(WORK TASK): Write out the stretch of lines below that begins at the line with "One subsystem of" and ends at the line with "KEGG R02328", including both, exactly as given and nothing more.

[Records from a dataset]
-----
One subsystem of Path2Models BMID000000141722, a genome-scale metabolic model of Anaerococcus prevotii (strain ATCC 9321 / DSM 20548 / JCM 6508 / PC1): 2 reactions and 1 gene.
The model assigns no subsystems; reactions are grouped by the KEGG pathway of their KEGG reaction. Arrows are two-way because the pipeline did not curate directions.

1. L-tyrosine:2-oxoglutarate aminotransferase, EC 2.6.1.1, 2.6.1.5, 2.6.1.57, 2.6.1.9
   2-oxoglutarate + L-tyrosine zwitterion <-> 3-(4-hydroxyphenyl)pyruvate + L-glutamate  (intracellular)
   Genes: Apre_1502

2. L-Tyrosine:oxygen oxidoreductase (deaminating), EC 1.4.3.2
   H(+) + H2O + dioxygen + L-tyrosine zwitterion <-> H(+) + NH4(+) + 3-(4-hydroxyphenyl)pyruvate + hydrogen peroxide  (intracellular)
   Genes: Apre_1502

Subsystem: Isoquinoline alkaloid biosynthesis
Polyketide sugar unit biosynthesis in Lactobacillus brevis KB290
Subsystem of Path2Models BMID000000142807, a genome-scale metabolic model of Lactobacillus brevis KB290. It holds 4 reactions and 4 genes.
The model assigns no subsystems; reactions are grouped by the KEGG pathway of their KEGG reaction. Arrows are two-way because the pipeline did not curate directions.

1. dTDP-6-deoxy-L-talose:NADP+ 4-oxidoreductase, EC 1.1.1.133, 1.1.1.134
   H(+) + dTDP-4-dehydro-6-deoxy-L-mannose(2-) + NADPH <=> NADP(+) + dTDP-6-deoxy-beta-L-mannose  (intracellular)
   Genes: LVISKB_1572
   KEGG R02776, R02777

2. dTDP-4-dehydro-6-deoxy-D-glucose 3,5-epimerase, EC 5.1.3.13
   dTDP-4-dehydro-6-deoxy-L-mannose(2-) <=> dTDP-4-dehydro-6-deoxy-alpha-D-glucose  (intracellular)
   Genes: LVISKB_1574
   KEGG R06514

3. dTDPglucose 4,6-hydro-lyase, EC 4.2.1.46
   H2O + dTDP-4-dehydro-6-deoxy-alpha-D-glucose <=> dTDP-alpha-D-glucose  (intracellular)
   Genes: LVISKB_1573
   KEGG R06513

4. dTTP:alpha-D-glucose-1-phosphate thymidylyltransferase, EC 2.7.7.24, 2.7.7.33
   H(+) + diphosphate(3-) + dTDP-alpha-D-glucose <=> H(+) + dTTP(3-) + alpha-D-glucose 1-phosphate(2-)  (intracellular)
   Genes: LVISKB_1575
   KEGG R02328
-----
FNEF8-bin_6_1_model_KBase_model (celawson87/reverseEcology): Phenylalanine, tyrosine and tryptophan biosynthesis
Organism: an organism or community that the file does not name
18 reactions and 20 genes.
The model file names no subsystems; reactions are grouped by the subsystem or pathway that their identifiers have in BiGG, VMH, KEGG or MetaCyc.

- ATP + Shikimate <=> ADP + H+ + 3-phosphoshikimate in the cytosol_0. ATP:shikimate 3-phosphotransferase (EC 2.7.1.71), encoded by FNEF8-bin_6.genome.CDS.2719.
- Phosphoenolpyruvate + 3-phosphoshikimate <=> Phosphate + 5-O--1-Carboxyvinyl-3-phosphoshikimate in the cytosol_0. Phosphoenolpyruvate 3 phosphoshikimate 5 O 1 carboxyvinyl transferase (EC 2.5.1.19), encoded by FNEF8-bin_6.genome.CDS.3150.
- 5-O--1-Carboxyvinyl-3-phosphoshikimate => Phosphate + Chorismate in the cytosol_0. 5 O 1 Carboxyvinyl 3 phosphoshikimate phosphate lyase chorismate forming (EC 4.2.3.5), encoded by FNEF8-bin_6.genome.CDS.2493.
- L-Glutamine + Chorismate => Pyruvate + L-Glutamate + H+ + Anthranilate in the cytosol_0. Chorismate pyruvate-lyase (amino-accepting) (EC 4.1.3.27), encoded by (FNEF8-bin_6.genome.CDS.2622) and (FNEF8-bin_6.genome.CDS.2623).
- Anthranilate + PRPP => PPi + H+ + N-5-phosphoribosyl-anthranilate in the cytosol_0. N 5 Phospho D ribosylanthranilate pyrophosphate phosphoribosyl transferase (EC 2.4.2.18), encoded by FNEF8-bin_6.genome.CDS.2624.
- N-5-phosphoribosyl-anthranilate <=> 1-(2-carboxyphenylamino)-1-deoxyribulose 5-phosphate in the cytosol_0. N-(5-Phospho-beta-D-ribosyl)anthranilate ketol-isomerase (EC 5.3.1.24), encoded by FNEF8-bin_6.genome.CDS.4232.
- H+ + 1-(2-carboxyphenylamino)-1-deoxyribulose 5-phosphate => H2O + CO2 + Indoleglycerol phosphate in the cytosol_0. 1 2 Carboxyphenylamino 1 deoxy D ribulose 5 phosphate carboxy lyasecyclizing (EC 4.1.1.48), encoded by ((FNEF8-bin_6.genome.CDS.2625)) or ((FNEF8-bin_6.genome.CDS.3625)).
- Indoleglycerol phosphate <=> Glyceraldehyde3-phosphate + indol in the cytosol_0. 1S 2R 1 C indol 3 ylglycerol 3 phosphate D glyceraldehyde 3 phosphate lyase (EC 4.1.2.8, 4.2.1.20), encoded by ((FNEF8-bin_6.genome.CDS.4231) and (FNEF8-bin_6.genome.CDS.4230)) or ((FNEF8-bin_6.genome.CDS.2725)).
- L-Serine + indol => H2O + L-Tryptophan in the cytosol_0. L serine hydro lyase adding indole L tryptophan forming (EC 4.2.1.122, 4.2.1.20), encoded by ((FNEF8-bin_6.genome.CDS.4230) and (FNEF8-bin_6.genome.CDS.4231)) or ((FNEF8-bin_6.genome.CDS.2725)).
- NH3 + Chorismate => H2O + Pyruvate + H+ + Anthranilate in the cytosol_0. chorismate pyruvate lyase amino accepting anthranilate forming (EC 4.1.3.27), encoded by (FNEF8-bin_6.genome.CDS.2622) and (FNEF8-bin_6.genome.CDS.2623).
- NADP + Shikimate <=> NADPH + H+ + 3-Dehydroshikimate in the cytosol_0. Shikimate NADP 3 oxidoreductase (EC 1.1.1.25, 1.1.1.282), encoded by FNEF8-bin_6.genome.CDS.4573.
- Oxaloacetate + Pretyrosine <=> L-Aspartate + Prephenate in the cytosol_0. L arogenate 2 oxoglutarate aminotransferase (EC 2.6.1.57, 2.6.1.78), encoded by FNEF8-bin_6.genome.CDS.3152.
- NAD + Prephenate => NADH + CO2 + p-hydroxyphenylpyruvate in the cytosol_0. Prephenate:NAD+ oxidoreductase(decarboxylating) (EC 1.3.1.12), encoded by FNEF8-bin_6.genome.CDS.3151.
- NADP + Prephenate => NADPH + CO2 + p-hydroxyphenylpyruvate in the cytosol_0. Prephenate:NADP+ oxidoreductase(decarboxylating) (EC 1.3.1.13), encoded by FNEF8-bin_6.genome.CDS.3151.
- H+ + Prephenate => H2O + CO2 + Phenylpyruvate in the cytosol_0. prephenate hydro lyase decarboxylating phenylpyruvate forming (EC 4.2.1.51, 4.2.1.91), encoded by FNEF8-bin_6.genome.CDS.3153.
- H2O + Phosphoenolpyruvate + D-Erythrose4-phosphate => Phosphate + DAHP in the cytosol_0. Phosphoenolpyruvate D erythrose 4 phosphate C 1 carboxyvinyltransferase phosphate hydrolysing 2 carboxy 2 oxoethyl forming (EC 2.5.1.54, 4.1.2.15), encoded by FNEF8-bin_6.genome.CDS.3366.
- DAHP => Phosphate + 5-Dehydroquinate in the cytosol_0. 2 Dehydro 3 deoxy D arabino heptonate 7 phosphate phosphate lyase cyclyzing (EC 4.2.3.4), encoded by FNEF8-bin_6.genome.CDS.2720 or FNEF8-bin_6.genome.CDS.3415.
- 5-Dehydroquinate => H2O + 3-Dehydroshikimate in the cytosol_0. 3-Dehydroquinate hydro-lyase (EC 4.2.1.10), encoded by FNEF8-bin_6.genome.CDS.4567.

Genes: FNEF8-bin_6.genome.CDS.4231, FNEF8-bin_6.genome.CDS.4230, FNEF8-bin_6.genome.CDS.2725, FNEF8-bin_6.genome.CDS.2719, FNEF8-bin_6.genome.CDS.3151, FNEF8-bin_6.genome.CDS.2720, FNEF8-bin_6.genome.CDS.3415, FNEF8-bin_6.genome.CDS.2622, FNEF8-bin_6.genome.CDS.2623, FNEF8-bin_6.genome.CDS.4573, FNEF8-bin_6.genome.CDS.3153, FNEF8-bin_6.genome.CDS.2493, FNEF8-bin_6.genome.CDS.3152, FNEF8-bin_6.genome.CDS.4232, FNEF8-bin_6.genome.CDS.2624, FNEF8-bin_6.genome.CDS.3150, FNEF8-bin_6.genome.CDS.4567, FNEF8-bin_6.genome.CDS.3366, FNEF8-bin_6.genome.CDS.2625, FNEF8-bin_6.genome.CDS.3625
-----
(ANSWER SPACE):
One subsystem of Path2Models BMID000000141722, a genome-scale metabolic model of Anaerococcus prevotii (strain ATCC 9321 / DSM 20548 / JCM 6508 / PC1): 2 reactions and 1 gene.
The model assigns no subsystems; reactions are grouped by the KEGG pathway of their KEGG reaction. Arrows are two-way because the pipeline did not curate directions.

1. L-tyrosine:2-oxoglutarate aminotransferase, EC 2.6.1.1, 2.6.1.5, 2.6.1.57, 2.6.1.9
   2-oxoglutarate + L-tyrosine zwitterion <-> 3-(4-hydroxyphenyl)pyruvate + L-glutamate  (intracellular)
   Genes: Apre_1502

2. L-Tyrosine:oxygen oxidoreductase (deaminating), EC 1.4.3.2
   H(+) + H2O + dioxygen + L-tyrosine zwitterion <-> H(+) + NH4(+) + 3-(4-hydroxyphenyl)pyruvate + hydrogen peroxide  (intracellular)
   Genes: Apre_1502

Subsystem: Isoquinoline alkaloid biosynthesis
Polyketide sugar unit biosynthesis in Lactobacillus brevis KB290
Subsystem of Path2Models BMID000000142807, a genome-scale metabolic model of Lactobacillus brevis KB290. It holds 4 reactions and 4 genes.
The model assigns no subsystems; reactions are grouped by the KEGG pathway of their KEGG reaction. Arrows are two-way because the pipeline did not curate directions.

1. dTDP-6-deoxy-L-talose:NADP+ 4-oxidoreductase, EC 1.1.1.133, 1.1.1.134
   H(+) + dTDP-4-dehydro-6-deoxy-L-mannose(2-) + NADPH <=> NADP(+) + dTDP-6-deoxy-beta-L-mannose  (intracellular)
   Genes: LVISKB_1572
   KEGG R02776, R02777

2. dTDP-4-dehydro-6-deoxy-D-glucose 3,5-epimerase, EC 5.1.3.13
   dTDP-4-dehydro-6-deoxy-L-mannose(2-) <=> dTDP-4-dehydro-6-deoxy-alpha-D-glucose  (intracellular)
   Genes: LVISKB_1574
   KEGG R06514

3. dTDPglucose 4,6-hydro-lyase, EC 4.2.1.46
   H2O + dTDP-4-dehydro-6-deoxy-alpha-D-glucose <=> dTDP-alpha-D-glucose  (intracellular)
   Genes: LVISKB_1573
   KEGG R06513

4. dTTP:alpha-D-glucose-1-phosphate thymidylyltransferase, EC 2.7.7.24, 2.7.7.33
   H(+) + diphosphate(3-) + dTDP-alpha-D-glucose <=> H(+) + dTTP(3-) + alpha-D-glucose 1-phosphate(2-)  (intracellular)
   Genes: LVISKB_1575
   KEGG R02328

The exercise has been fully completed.